Fig.1 Compared with the negative control (the empty pSB1C3 vector), OD600 of the two circuits containing toxin proteins are obviously lower, and the difference is evident as time going on. No obvious difference observed among the three groups with no induction. It showed that toxin proteins didn’t leak out.


Through growth curves, we concluded that toxin protein MazF and HokD have different lethal efficiency. Depending on different situations, they can be used.

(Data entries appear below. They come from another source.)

Formaldehyde degradation in Fonsecaea multimorphosa CBS 102226

Class: One-carbon metabolism. Proteins placed by automatic annotation (unreviewed entries).

Sub-pathway: formate from formaldehyde (glutathione route)
Step 1 of 3: S-(hydroxymethyl)glutathione synthase (EC 4.4.1.22). Genes: Z520_09660 (A0A0D2JVS1)
  S-(hydroxymethyl)glutathione = glutathione + formaldehyde [RHEA:22488]
Organism: Desulfosporosinus youngiae DSM 17734. Proteins placed by automatic annotation (unreviewed entries).

Sub-pathway: formate from formaldehyde (H(4)MPT route)
Step 3 of 5: methenyltetrahydromethanopterin cyclohydrolase (EC 3.5.4.27). Genes: mch (DesyoDRAFT_3870, H5XWY4)
  5,10-methenyl-5,6,7,8-tetrahydromethanopterin + H2O = N(5)-formyl-5,6,7,8-tetrahydromethanopterin + H(+) [RHEA:19053]

Pathway: formaldehyde degradation (one-carbon metabolism) in Desulfosporosinus youngiae DSM 17734.
Zpz_sc00102.1.g00170.1.sm.mkhc Zpz_sc00103.1.g00050.1.sm.mkhc Zpz_sc00103.1.g00150.1.sm.mk Zpz_sc00103.1.g00160.1.sm.mkhc Zpz_sc00103.1.g00170.1.am.mk Zpz_sc00103.1.g00180.1.sm.mkhc Zpz_sc00103.1.g00250.1.sm.mkhc Zpz_sc00103.1.g00380.1.am.mk Zpz_sc00103.1.g00450.1.sm.mkhc Zpz_sc00103.1.g00490.1.sm.mk Zpz_sc00103.1.g00550.1.am.mk Zpz_sc00103.1.g00620.1.sm.mkhc Zpz_sc00103.1.g00630.1.sm.mkhc Zpz_sc00103.1.g00650.1.am.mkhc Zpz_sc00103.1.g00660.1.am.mk Zpz_sc00103.1.g00730.1.am.mk Zpz_sc00104.1.g00040.1.am.mk Zpz_sc00104.1.g00110.1.sm.mkhc Zpz_sc00104.1.g00150.1.am.mk Zpz_sc00104.1.g00180.1.sm.mkhc Zpz_sc00104.1.g00190.1.sm.mkhc Zpz_sc00104.1.g00200.1.sm.mkhc Zpz_sc00104.1.g00210.1.sm.mk Zpz_sc00104.1.g00240.1.am.mk Zpz_sc00104.1.g00290.1.sm.mkhc
Zpz_sc00104.1.g00300.1.sm.mk Zpz_sc00104.1.g00370.1.sm.mkhc Zpz_sc00104.1.g00470.1.am.mk Zpz_sc00104.1.g00510.1.sm.mk Zpz_sc00104.1.g00530.1.sm.mkhc Zpz_sc00104.1.g00550.1.am.mk Zpz_sc00104.1.g00570.1.am.mk Zpz_sc00104.1.g00580.1.am.mk Zpz_sc00104.1.g00630.1.am.mk Zpz_sc00104.1.g00640.1.am.mk Zpz_sc00104.1.g00660.1.sm.mk Zpz_sc00104.1.g00670.1.sm.mk Zpz_sc00104.1.g00680.1.sm.mkhc Zpz_sc00105.1.g00050.1.am.mk Zpz_sc00105.1.g00060.1.sm.mk Zpz_sc00105.1.g00080.1.sm.mkhc Zpz_sc00105.1.g00090.1.sm.mkhc Zpz_sc00105.1.g00300.1.sm.mkhc Zpz_sc00105.1.g00330.1.am.mk Zpz_sc00105.1.g00350.1.sm.mk Zpz_sc00106.1.g00060.1.sm.mkhc Zpz_sc00106.1.g00090.1.am.mk Zpz_sc00106.1.g00140.1.sm.mkhc Zpz_sc00106.1.g00270.1.am.mkhc Zpz_sc00106.1.g00280.1.sm.mkhc
Zpz_sc00107.1.g00060.1.am.mk Zpz_sc00107.1.g00130.1.sm.mkhc Zpz_sc00107.1.g00140.1.sm.mkhc Zpz_sc00107.1.g00200.1.am.mkhc Zpz_sc00107.1.g00220.1.am.mkhc Zpz_sc00107.1.g00280.1.am.mkhc Zpz_sc00107.1.g00300.1.sm.mkhc Zpz_sc00107.1.g00310.1.am.mk Zpz_sc00107.1.g00390.1.sm.mk Zpz_sc00107.1.g00400.1.am.mk Zpz_sc00107.1.g00470.1.sm.mkhc Zpz_sc00107.1.g00510.1.sm.mk Zpz_sc00107.1.g00580.1.sm.mkhc Zpz_sc00107.1.g00630.1.sm.mkhc Zpz_sc00107.1.g00660.1.sm.mk Zpz_sc00108.1.g00080.1.sm.mkhc Zpz_sc00108.1.g00110.1.am.mk Zpz_sc00108.1.g00160.1.am.mk Zpz_sc00108.1.g00170.1.sm.mkhc Zpz_sc00108.1.g00250.1.sm.mk Zpz_sc00108.1.g00280.1.es.mkhc Zpz_sc00108.1.g00310.1.am.mk Zpz_sc00108.1.g00450.1.am.mk Zpz_sc00108.1.g00520.1.am.mk Zpz_sc00108.1.g00540.1.sm.mkhc
Zpz_sc00108.1.g00590.1.am.mk Zpz_sc00108.1.g00620.1.am.mk Zpz_sc00109.1.g00080.1.sm.mkhc Zpz_sc00109.1.g00230.1.sm.mkhc Zpz_sc00109.1.g00260.1.sm.mkhc Zpz_sc00109.1.g00270.1.sm.mk Zpz_sc00109.1.g00290.1.sm.mkhc Zpz_sc00109.1.g00310.1.am.mk Zpz_sc00109.1.g00370.1.sm.mkhc Zpz_sc00109.1.g00380.1.am.mk Zpz_sc00109.1.g00410.1.am.mk Zpz_sc00109.1.g00420.1.am.mk Zpz_sc00109.1.g00440.1.sm.mk Zpz_sc00109.1.g00450.1.am.mk Zpz_sc00109.1.g00510.1.sm.mk Zpz_sc00109.1.g00530.1.sm.mkhc Zpz_sc00109.1.g00540.1.sm.mkhc Zpz_sc00109.1.g00560.1.sm.mkhc Zpz_sc00109.1.g00570.1.sm.mkhc Zpz_sc00109.1.g00580.1.am.mkhc Zpz_sc00109.1.g00590.1.sm.mkhc Zpz_sc00109.1.g00640.1.sm.mkhc Zpz_sc00110.1.g00030.1.sm.mkhc Zpz_sc00110.1.g00080.1.am.mkhc Zpz_sc00110.1.g00110.1.am.mkhc
Zpz_sc00110.1.g00150.1.am.mk Zpz_sc00110.1.g00230.1.am.mk Zpz_sc00110.1.g00240.1.am.mk Zpz_sc00110.1.g00260.1.am.mk Zpz_sc00110.1.g00310.1.am.mk Zpz_sc00110.1.g00370.1.am.mkhc Zpz_sc00110.1.g00380.1.sm.mk Zpz_sc00110.1.g00390.1.am.mk Zpz_sc00110.1.g00420.1.sm.mkhc Zpz_sc00110.1.g00500.1.sm.mkhc Zpz_sc00110.1.g00550.1.sm.mkhc Zpz_sc00110.1.g00560.1.sm.mkhc Zpz_sc00110.1.g00610.1.am.mkhc Zpz_sc00110.1.g00660.1.sm.mk Zpz_sc00111.1.g00100.1.sm.mkhc Zpz_sc00111.1.g00110.1.sm.mkhc Zpz_sc00111.1.g00120.1.am.mk Zpz_sc00111.1.g00150.1.am.mk Zpz_sc00111.1.g00160.1.am.mkhc Zpz_sc00111.1.g00230.1.am.mk Zpz_sc00111.1.g00280.1.sm.mkhc Zpz_sc00111.1.g00290.1.sm.mk Zpz_sc00111.1.g00310.1.sm.mk Zpz_sc00111.1.g00320.1.am.mk Zpz_sc00111.1.g00330.1.sm.mkhc
Organism: Populus trichocarpa
Source: PlantRegMap
Method: promoter motif matches that lie in conserved elements or pass the FunTFBS conservation filter

Targets with a functional binding site (FunTFBS) (35):
Potri.009G026200, Potri.003G015900, Potri.010G035100, Potri.018G024800, Potri.001G384300, Potri.001G053500, Potri.016G037800, Potri.001G404100, Potri.012G082700, Potri.009G166200, Potri.006G090600, Potri.004G021000, Potri.005G155300, Potri.004G025500, Potri.013G154700, Potri.018G003700, Potri.008G225000, Potri.011G049300, Potri.008G201700, Potri.009G058200, Potri.013G065600, Potri.001G155500, Potri.019G099900, Potri.011G096600, Potri.001G467200,
Potri.001G026000, Potri.014G094800, Potri.006G251600, Potri.T159100, Potri.006G215700, Potri.014G165600, Potri.002G237800, Potri.011G110500, Potri.012G044000, Potri.012G093600

Targets with a motif in a conserved element (60):
Potri.001G086200, Potri.001G157600, Potri.001G161400, Potri.001G254500, Potri.002G005200, Potri.002G021400, Potri.002G050200, Potri.002G149000, Potri.002G249700, Potri.003G046000, Potri.003G073600, Potri.003G175900, Potri.004G076700, Potri.004G171800, Potri.004G234500, Potri.005G095000, Potri.005G155700, Potri.005G212000, Potri.006G068100, Potri.006G082900, Potri.006G083800, Potri.006G085600, Potri.006G094100, Potri.006G119400, Potri.006G129200,
Potri.006G147600, Potri.006G164900, Potri.006G194700, Potri.007G104300, Potri.007G132600, Potri.008G005300, Potri.008G113600, Potri.008G128800, Potri.009G055400, Potri.010G179100, Potri.010G221800, Potri.011G061800, Potri.011G131900, Potri.012G037100, Potri.012G091800, Potri.013G048200, Potri.013G066600, Potri.013G085200, Potri.013G113700, Potri.015G056400, Potri.016G097100, Potri.017G023400, Potri.017G143600, Potri.017G143700, Potri.017G143800,
Potri.018G017900, Potri.018G029900, Potri.018G040000, Potri.018G058300, Potri.018G116300, Potri.018G120400, Potri.018G139600, Potri.019G049300, Potri.T000200, Potri.T071400

Regulon: Potri.008G101400 targets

Regulate the lethal efficiency of the toxin gene in an advanced way

To verify the toxin gene in an advanced way, we tested whether the toxin gene could be a well-regulated one. So we adjusted the translation efficiency of toxin proteins through replace ribosome binding site(RBS), thus to regulate the toxin gene. Through one-step mutation, we have separately replaced the B0032 (33.96%)in above circuits with B0031 (12.64%) and B0034 (100%). So we got: araC+pBAD+B0031+mazF (BBa_K2120004), araC+pBAD+B0031+hokD(BBa_K2120005), araC+pBAD+B0034+mazF(BBa_K2120006), araC+pBAD+B0034+hokD(BBa_K1602043),and here were the sequencing results.

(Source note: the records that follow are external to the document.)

A KEGG organism pathway
Organism: Nocardia asteroides (Prokaryotes > Bacteria > Actinomycetota > Nocardia)

Reactions
Succinate + Quinone => Fumarate + Hydroquinone. Quinone + Succinate <=> Hydroquinone + Fumarate (R02164, EC 1.3.5.1). Catalysed by succinate dehydrogenase flavoprotein subunit: sdhA_1 (NCTC11293_00668), sdhA_2 (NCTC11293_01801); succinate dehydrogenase iron-sulfur subunit: frdB (NCTC11293_00669), sdhB (NCTC11293_01800); succinate dehydrogenase cytochrome b subunit: NCTC11293_01803; succinate dehydrogenase membrane anchor subunit: NCTC11293_01802.
Ubiquinone + NADH + H+ => Ubiquinol + NAD+. Ubiquinone + NADH + H+ + 4 H+ <=> Ubiquinol + NAD+ + 4 H+ (R11945, EC 7.1.1.2). Catalysed by NADH-quinone oxidoreductase subunit A: ndhC (NCTC11293_03964); NADH-quinone oxidoreductase subunit B: nqo6 (NCTC11293_03963); NADH-quinone oxidoreductase subunit C: ndhJ (NCTC11293_03962); NADH-quinone oxidoreductase subunit D: nqo4 (NCTC11293_03961); NADH-quinone oxidoreductase subunit E: nuoE (NCTC11293_03960); NADH-quinone oxidoreductase subunit F: nqo1 (NCTC11293_03959); NADH-quinone oxidoreductase subunit G: nqo3 (NCTC11293_03958); NADH-quinone oxidoreductase subunit H: nuoH (NCTC11293_03957); NADH-quinone oxidoreductase subunit J: nuoJ (NCTC11293_03956); NADH-quinone oxidoreductase subunit K: nuoK (NCTC11293_03955); NADH-quinone oxidoreductase subunit L: nuoL (NCTC11293_03954); NADH-quinone oxidoreductase subunit M: nuoM (NCTC11293_03953); NADH-quinone oxidoreductase subunit N: nuoN (NCTC11293_03952).

Other genes on the map
yjlD_1 (NCTC11293_00250): NADH dehydrogenase-like protein yjlD [K03885; EC 1.6.5.9]
yjlD_2 (NCTC11293_01492): NADH dehydrogenase-like protein yjlD [K03885; EC 1.6.5.9]
yjlD_3 (NCTC11293_01578): NADH dehydrogenase-like protein yjlD [K03885; EC 1.6.5.9]
ndh_1 (NCTC11293_02529): NADH dehydrogenase [K03885; EC 1.6.5.9]
NCTC11293_03102: NADH dehydrogenase-like protein SAV0941 [K03885; EC 1.6.5.9]
NCTC11293_04570: NADH dehydrogenase-like protein SAV0941 [K03885; EC 1.6.5.9]
ndh_2 (NCTC11293_05043): NADH dehydrogenase [K03885; EC 1.6.5.9]
ndh_3 (NCTC11293_05553): NADH dehydrogenase [K03885; EC 1.6.5.9]
ndh_4 (NCTC11293_06063): NADH dehydrogenase [K03885; EC 1.6.5.9]
aioB (NCTC11293_02777): Arsenite oxidase subunit AioB precursor [K03890; EC 7.1.1.8]
petB (NCTC11293_02778): Cytochrome b6 [K03891; EC 7.1.1.8]
qcrC (NCTC11293_02776): Cytochrome bc1 complex cytochrome c subunit [K03889; EC 7.1.1.8]
ctaB (NCTC11293_04907): Protoheme IX farnesyltransferase [K02257; EC 2.5.1.141]
ctaF (NCTC11293_02756): Cytochrome c oxidase polypeptide 4 [K27109; EC 7.1.1.9]
ctaE (NCTC11293_02775): Cytochrome c oxidase subunit 3 [K02276; EC 7.1.1.9]
ctaD_1 (NCTC11293_04720): Cytochrome c oxidase subunit 1 [K02274; EC 7.1.1.9]
ctaD_3 (NCTC11293_05581): Cytochrome c oxidase subunit 1 [K02274; EC 7.1.1.9]
ctaC (NCTC11293_02755): Cytochrome c oxidase subunit 2 precursor [K02275; EC 7.1.1.9]
ctaA (NCTC11293_04901): Heme A synthase [K02259; EC 1.17.99.9]
cydA (NCTC11293_01364): Cytochrome d ubiquinol oxidase subunit 1 [K00425; EC 7.1.1.7]
cydB (NCTC11293_01365): Cytochrome d ubiquinol oxidase subunit 2 [K00426; EC 7.1.1.7]
atpA (NCTC11293_01948): ATP synthase subunit alpha [K02111; EC 7.1.2.2, 7.2.2.1]
atpD (NCTC11293_01950): ATP synthase subunit beta [K02112; EC 7.1.2.2, 7.2.2.1]
atpG (NCTC11293_01949): F-ATPase gamma subunit [K02115]
atpH (NCTC11293_01947): F-type ATPase subunit delta [K02113]
atpC (NCTC11293_01951): F-ATPase epsilon subunit [K02114]
atpB (NCTC11293_01944): F-ATPase subunit 6 [K02108]
atpF (NCTC11293_01946): F-type ATPase subunit b [K02109]
atpE (NCTC11293_01945): Lipid-binding protein [K02110]
ppa (NCTC11293_01139): Inorganic pyrophosphatase [K01507; EC 3.6.1.1]
ppk (NCTC11293_05427): Polyphosphate kinase [K00937; EC 2.7.4.1]
NCTC11293_04060: polyphosphate kinase 2 [K22468; EC 2.7.4.34]

Name of this pathway: Oxidative phosphorylation - Nocardia asteroides
KEGG pathway nad00190
Class: Metabolism > Energy metabolism

Modules complete in this genome
Succinate dehydrogenase, prokaryotes (M00149)
Cytochrome bc1 complex respiratory unit (M00151)
Cytochrome c oxidase, prokaryotes (M00155)
F-type ATPase, prokaryotes and chloroplasts (M00157)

BIT-CHINA-PARTS-KILLER-2.jpg
BIT-CHINA-PARTS-KILLER-3.jpg
BIT-CHINA-PARTS-KILLER-4.jpg
Fig.2 The successful sequencing results of 4 mutations: B0031+mazF; B0034+mazF; B0031+hokD; B0034+hokD


By using the above methods that we used to verify the function of the toxin gene, we also tested OD600 to get the growth curve to show the lethal efficiency of MazF and HokD under different RBS. Compare with the negative control (pSB1C3 empty vector) and the positive control (B0032 circuits, the above two circuits), the experimental groups showed obvious difference. For MazF, the strong RBS B0034 was proved to have highest lethal efficiency. For HokD, the weak RBS B0031 was proved to have the lowest lethal efficiency.

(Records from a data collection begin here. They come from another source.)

A KEGG organism pathway
Organism: Fomitiporia mediterranea (Eukaryotes > Fungi > Basidiomycetes > Agaricomycetes)

[Reaction sequence 1]
(1) Glycine + NAD+ => ADP-5-ethyl-4-methylthiazole-2-carboxylate. NAD+ + Glycine + [Protein]-L-cysteine <=> ADP-5-ethyl-4-methylthiazole-2-carboxylate + Nicotinamide + [Protein]-dehydroalanine + 3 H2O (R10685, EC 2.4.2.60). Catalysed by cysteine-dependent adenosine diphosphate thiazole synthase: FOMMEDRAFT_23696.
(2) ADP-5-ethyl-4-methylthiazole-2-carboxylate => 2-(2-Carboxy-4-methylthiazol-5-yl)ethyl phosphate. Reaction R10711. No gene of this genome is placed on this step.
(3) New starting compound: Pyridoxal phosphate => 4-Amino-2-methyl-5-(phosphooxymethyl)pyrimidine. Reaction R10686. No gene of this genome is placed on this step.
(4) 4-Amino-2-methyl-5-(phosphooxymethyl)pyrimidine => 4-Amino-5-hydroxymethyl-2-methylpyrimidine diphosphate. ATP + 4-Amino-2-methyl-5-(phosphooxymethyl)pyrimidine <=> ADP + 4-Amino-5-hydroxymethyl-2-methylpyrimidine diphosphate (R04509, EC 2.7.4.7). Catalysed by hydroxymethylpyrimidine/phosphomethylpyrimidine kinase / thiaminase: FOMMEDRAFT_104743.
(5) 4-Amino-5-hydroxymethyl-2-methylpyrimidine diphosphate + 2-(2-Carboxy-4-methylthiazol-5-yl)ethyl phosphate => Thiamin monophosphate. 4-Amino-5-hydroxymethyl-2-methylpyrimidine diphosphate + 2-(2-Carboxy-4-methylthiazol-5-yl)ethyl phosphate <=> Thiamin monophosphate + Diphosphate + CO2 (R10712, EC 2.5.1.3). Catalysed by thiamine-phosphate diphosphorylase / hydroxyethylthiazole kinase: FOMMEDRAFT_134198.
(6) Thiamin monophosphate => Thiamine. Thiamin monophosphate + H2O <=> Thiamine + Orthophosphate (R02135, EC 3.1.3.2). Catalysed by acid phosphatase: FOMMEDRAFT_79539; low molecular weight phosphotyrosine protein phosphatase: FOMMEDRAFT_133439.
(7) Thiamine => Thiamin diphosphate. ATP + Thiamine <=> AMP + Thiamin diphosphate (R00619, EC 2.7.6.2). Catalysed by thiamine pyrophosphokinase: FOMMEDRAFT_102186.

[Further reactions]
* 5-(2-Hydroxyethyl)-4-methylthiazole => 4-Methyl-5-(2-phosphooxyethyl)thiazole. ATP + 5-(2-Hydroxyethyl)-4-methylthiazole <=> ADP + 4-Methyl-5-(2-phosphooxyethyl)thiazole (R04448, EC 2.7.1.50). Catalysed by thiamine-phosphate diphosphorylase / hydroxyethylthiazole kinase: FOMMEDRAFT_134198.
* 4-Amino-5-hydroxymethyl-2-methylpyrimidine => 4-Amino-2-methyl-5-(phosphooxymethyl)pyrimidine. ATP + 4-Amino-5-hydroxymethyl-2-methylpyrimidine <=> ADP + 4-Amino-2-methyl-5-(phosphooxymethyl)pyrimidine (R03471, EC 2.7.1.49). Catalysed by hydroxymethylpyrimidine/phosphomethylpyrimidine kinase / thiaminase: FOMMEDRAFT_104743.
* 4-Amino-5-hydroxymethyl-2-methylpyrimidine diphosphate + 4-Methyl-5-(2-phosphooxyethyl)thiazole => Thiamin monophosphate. 4-Amino-5-hydroxymethyl-2-methylpyrimidine diphosphate + 4-Methyl-5-(2-phosphooxyethyl)thiazole <=> Diphosphate + Thiamin monophosphate (R03223, EC 2.5.1.3). Catalysed by thiamine-phosphate diphosphorylase / hydroxyethylthiazole kinase: FOMMEDRAFT_134198.
* Thiamin diphosphate => Thiamin triphosphate. Thiamin diphosphate + ADP <=> Thiamin triphosphate + AMP (R11319, EC 2.7.4.3). Catalysed by adenylate kinase: FOMMEDRAFT_166503.
* Thiamine => 4-Amino-5-hydroxymethyl-2-methylpyrimidine + 5-(2-Hydroxyethyl)-4-methylthiazole. Thiamine + H2O <=> 4-Amino-5-hydroxymethyl-2-methylpyrimidine + 5-(2-Hydroxyethyl)-4-methylthiazole + H+ (R02133, EC 3.5.99.2). Catalysed by hydroxymethylpyrimidine/phosphomethylpyrimidine kinase / thiaminase: FOMMEDRAFT_104743.
* N-Formyl-4-amino-5-aminomethyl-2-methylpyrimidine => 4-Amino-5-aminomethyl-2-methylpyrimidine. N-Formyl-4-amino-5-aminomethyl-2-methylpyrimidine + H2O <=> 4-Amino-5-aminomethyl-2-methylpyrimidine + Formate (R11313, EC 3.5.1.-). Catalysed by formylaminopyrimidine deformylase / aminopyrimidine aminohydrolase: FOMMEDRAFT_167784.
* 4-Amino-5-aminomethyl-2-methylpyrimidine => 4-Amino-5-hydroxymethyl-2-methylpyrimidine. 4-Amino-5-aminomethyl-2-methylpyrimidine + H2O <=> 4-Amino-5-hydroxymethyl-2-methylpyrimidine + Ammonia (R09993, EC 3.5.99.2, 3.5.99.-). Catalysed by hydroxymethylpyrimidine/phosphomethylpyrimidine kinase / thiaminase: FOMMEDRAFT_104743; formylaminopyrimidine deformylase / aminopyrimidine aminohydrolase: FOMMEDRAFT_167784.
* [Enzyme]-cysteine + L-Cysteine => [Enzyme]-S-sulfanylcysteine. [Enzyme]-cysteine + L-Cysteine <=> [Enzyme]-S-sulfanylcysteine + L-Alanine (R07460, EC 2.8.1.7). Catalysed by cysteine desulfurase: FOMMEDRAFT_87639.

This pathway is Thiamine metabolism - Fomitiporia mediterranea.
KEGG pathway fme00730
Class: Metabolism > Metabolism of cofactors and vitamins
# RR10 targets

Organism: Arabidopsis thaliana
Source: PlantRegMap

Targets from ChIP-seq or literature (1):
ARR6

Transcription factor gene: AT4G31920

Fig.3 For the toxin protein MazF, we concluded that the influence of strong RBS is more evident.


Fig.4 For the toxin protein HokD, the replacement of RBS will influence the expression of HokD. The weaker RBS B0031 leads to lower expression of toxin protein HokD.


All results showed both the toxin genes can be well-regulated by different RBS, thus the toxin proteins can be widely used in various situations according to different requirements. Meanwhile, arabinose can be the sensible killer switch to induce araC+PBAD promoter.